Genomic selection (GS) in a cassava breeding program. A, Each breeding cycle begins with a crossing block trial where seeds are generated. The first evaluation, a seedling nursery (SDN) usually involves >10K plants, but cassava does not produce storage roots when planted from seed and no yield data is collected. After 12 months, seedlings are cloned (5–10 cuttings/plant) into their first single-row, unreplicated clonal evaluation trial (CET) followed by at least three stages of yield trials (preliminary [PYT], advanced [AYT], and uniform [UYT]).

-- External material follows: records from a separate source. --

L-methionine biosynthesis via salvage pathway in Magnetococcus marinus (strain ATCC BAA-1437 / JCM 17883 / MC-1)

Class: Amino-acid biosynthesis

Sub-pathway: L-methionine from S-methyl-5-thio-alpha-D-ribose 1-phosphate
Step 1 of 6: Methylthioribose-1-phosphate isomerase, gene mtnA (Mmc1_1944), UniProt A0L909, EC 5.3.1.23
  5-(methylsulfanyl)-alpha-D-ribose 1-phosphate = 5-(methylsulfanyl)-D-ribulose 1-phosphate [RHEA:19989]
  Evidence for the pathway: by sequence model
Pathway: L-histidine biosynthesis
Organism: Buchnera aphidicola subsp. Melaphis rhois

Class: Amino-acid biosynthesis

Sub-pathway: L-histidine from 5-phospho-alpha-D-ribose 1-diphosphate
Step 1 of 9: ATP phosphoribosyltransferase, gene hisG, UniProt Q9RQ83, EC 2.4.2.17
  1-(5-phospho-beta-D-ribosyl)-ATP + diphosphate = 5-phospho-alpha-D-ribose 1-diphosphate + ATP [RHEA:18473]
  Cofactors: Mg(2+)
  Regulation: Feedback inhibited by histidine.
  Location: Cytoplasm
  Function: Catalyzes the condensation of ATP and 5-phosphoribose 1-diphosphate to form N'-(5'-phosphoribosyl)-ATP (PR-ATP). Has a crucial role in the pathway because the rate of histidine biosynthesis seems to be controlled primarily by regulation of HisG enzymatic activity.
  Evidence for the pathway: by sequence model
Step 5 of 9: Imidazole glycerol phosphate synthase subunit HisH, gene hisH, UniProt Q84I55, EC 4.3.2.10, 3.5.1.2
  5-[(5-phospho-1-deoxy-D-ribulos-1-ylimino)methylamino]-1-(5-phospho-beta-D-ribosyl)imidazole-4-carboxamide + L-glutamine = D-erythro-1-(imidazol-4-yl)glycerol 3-phosphate + 5-amino-1-(5-phospho-beta-D-ribosyl)imidazole-4-carboxamide + L-glutamate + H(+) [RHEA:24793]
  L-glutamine + H2O = L-glutamate + NH4(+) [RHEA:15889]
  Location: Cytoplasm
Step 7 of 9: Histidinol-phosphate aminotransferase, gene hisC, UniProt Q84I52, EC 2.6.1.9
  L-histidinol phosphate + 2-oxoglutarate = 3-(imidazol-4-yl)-2-oxopropyl phosphate + L-glutamate [RHEA:23744]
  Cofactors: pyridoxal 5'-phosphate
  Evidence for the pathway: by sequence model
Step 9 of 9: Histidinol dehydrogenase, gene hisD, UniProt Q9RQ82, EC 1.1.1.23
  L-histidinol + 2 NAD(+) + H2O = L-histidine + 2 NADH + 3 H(+) [RHEA:20641]
  Cofactors: Zn(2+)
  Function: Catalyzes the sequential NAD-dependent oxidations of L-histidinol to L-histidinaldehyde and then to L-histidine.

All lines entering CET are genotyped genome-wide; sometimes this is done during the seedling nursery. As a result, genomic prediction enables selection of new parents for crossing even as early as the SDN (dashed red arrow). B, GS has resulted in demonstrable acceleration in the rate of genetic improvement since initiation in 2012. Results shown are from the IITA GS population. The genomically predicted performance of GS-era (purple) and historical (yellow) clones relative to a multi-trait selection index (y-axis) is plotted against the year when each clone was first generated (x-axis). C, Field trial showing variability for one of the major future challenges to cassava: drought. The top image shows plants 3 months after planting, under irrigation at Petrolina (Pernambuco, Brazil). The bottom image shows plants 3 months later under water deficit.